▸ **TASK DIRECTIONS**
Write only the number of lines in the entries that hold the string "metabolism".

▸ **DATA**
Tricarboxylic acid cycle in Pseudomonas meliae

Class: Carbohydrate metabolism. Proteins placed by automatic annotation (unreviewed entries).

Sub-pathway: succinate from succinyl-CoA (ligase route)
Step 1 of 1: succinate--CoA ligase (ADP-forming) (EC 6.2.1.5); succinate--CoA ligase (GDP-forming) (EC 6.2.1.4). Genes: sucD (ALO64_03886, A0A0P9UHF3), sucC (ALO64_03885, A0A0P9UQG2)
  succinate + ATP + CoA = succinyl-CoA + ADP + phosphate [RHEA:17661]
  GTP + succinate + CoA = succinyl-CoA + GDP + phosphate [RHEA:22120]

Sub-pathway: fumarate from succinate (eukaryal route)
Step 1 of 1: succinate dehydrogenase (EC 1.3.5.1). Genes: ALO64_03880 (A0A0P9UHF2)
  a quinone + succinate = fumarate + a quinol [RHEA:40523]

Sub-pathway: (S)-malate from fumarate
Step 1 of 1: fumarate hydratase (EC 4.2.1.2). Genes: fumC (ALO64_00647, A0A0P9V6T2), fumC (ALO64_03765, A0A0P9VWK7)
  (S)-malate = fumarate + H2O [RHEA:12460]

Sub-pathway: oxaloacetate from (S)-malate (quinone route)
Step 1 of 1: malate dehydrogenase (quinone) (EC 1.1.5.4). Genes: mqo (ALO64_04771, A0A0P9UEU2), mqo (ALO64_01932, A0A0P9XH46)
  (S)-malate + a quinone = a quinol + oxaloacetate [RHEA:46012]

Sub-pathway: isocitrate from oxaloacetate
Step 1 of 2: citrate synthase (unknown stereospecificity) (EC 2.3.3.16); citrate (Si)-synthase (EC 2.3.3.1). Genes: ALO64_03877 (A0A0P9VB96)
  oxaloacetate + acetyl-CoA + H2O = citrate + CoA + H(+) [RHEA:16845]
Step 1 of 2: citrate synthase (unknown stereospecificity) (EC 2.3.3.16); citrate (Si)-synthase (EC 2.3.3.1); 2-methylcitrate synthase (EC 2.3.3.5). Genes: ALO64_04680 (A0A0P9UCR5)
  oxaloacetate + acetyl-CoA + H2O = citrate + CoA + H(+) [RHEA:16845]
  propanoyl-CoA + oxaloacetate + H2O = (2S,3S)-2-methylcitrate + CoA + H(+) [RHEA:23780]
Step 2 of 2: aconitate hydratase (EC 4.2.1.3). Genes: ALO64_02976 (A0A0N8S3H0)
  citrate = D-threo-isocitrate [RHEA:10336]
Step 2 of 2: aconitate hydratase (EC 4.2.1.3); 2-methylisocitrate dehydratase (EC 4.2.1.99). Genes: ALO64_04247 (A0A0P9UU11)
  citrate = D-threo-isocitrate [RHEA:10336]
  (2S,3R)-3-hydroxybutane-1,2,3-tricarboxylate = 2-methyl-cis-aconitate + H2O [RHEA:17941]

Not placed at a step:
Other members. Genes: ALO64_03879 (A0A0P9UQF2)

* * *

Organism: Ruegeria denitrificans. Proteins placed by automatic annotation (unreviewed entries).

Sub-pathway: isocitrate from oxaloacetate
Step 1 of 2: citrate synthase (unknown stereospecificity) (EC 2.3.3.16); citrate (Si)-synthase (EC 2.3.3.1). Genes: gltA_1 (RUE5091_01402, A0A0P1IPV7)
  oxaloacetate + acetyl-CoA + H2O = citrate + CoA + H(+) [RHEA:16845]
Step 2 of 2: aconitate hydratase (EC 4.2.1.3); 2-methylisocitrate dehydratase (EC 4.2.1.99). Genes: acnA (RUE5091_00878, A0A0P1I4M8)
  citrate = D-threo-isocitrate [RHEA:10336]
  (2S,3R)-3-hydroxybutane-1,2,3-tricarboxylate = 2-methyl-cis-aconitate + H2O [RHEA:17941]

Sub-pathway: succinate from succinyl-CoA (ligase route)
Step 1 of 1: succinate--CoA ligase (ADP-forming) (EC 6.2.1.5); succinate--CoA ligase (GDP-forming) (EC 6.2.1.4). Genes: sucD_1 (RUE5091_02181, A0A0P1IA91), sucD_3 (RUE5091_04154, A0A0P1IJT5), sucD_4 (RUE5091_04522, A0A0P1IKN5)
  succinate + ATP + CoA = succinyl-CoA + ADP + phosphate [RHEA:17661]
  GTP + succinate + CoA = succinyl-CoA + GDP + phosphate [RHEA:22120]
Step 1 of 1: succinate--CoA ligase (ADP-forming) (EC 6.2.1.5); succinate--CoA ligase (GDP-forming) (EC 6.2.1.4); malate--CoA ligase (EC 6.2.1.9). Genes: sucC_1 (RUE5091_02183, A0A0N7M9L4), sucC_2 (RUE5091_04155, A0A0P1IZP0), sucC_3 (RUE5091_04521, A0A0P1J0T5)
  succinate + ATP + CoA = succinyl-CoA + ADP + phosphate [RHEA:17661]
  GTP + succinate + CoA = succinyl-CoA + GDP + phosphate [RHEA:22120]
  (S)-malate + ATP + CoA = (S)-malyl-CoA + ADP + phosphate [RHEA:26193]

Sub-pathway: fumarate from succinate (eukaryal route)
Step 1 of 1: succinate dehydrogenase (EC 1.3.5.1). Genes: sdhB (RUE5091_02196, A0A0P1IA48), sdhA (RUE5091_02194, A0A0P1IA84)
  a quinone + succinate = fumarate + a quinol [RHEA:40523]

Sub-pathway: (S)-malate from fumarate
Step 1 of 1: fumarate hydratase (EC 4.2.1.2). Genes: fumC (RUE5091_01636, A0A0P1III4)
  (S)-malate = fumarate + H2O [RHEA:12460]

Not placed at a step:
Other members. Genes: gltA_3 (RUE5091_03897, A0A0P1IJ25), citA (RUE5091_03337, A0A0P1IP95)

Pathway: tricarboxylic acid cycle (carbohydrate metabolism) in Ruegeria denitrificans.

▸ **RESULT FOR THIS TASK**
2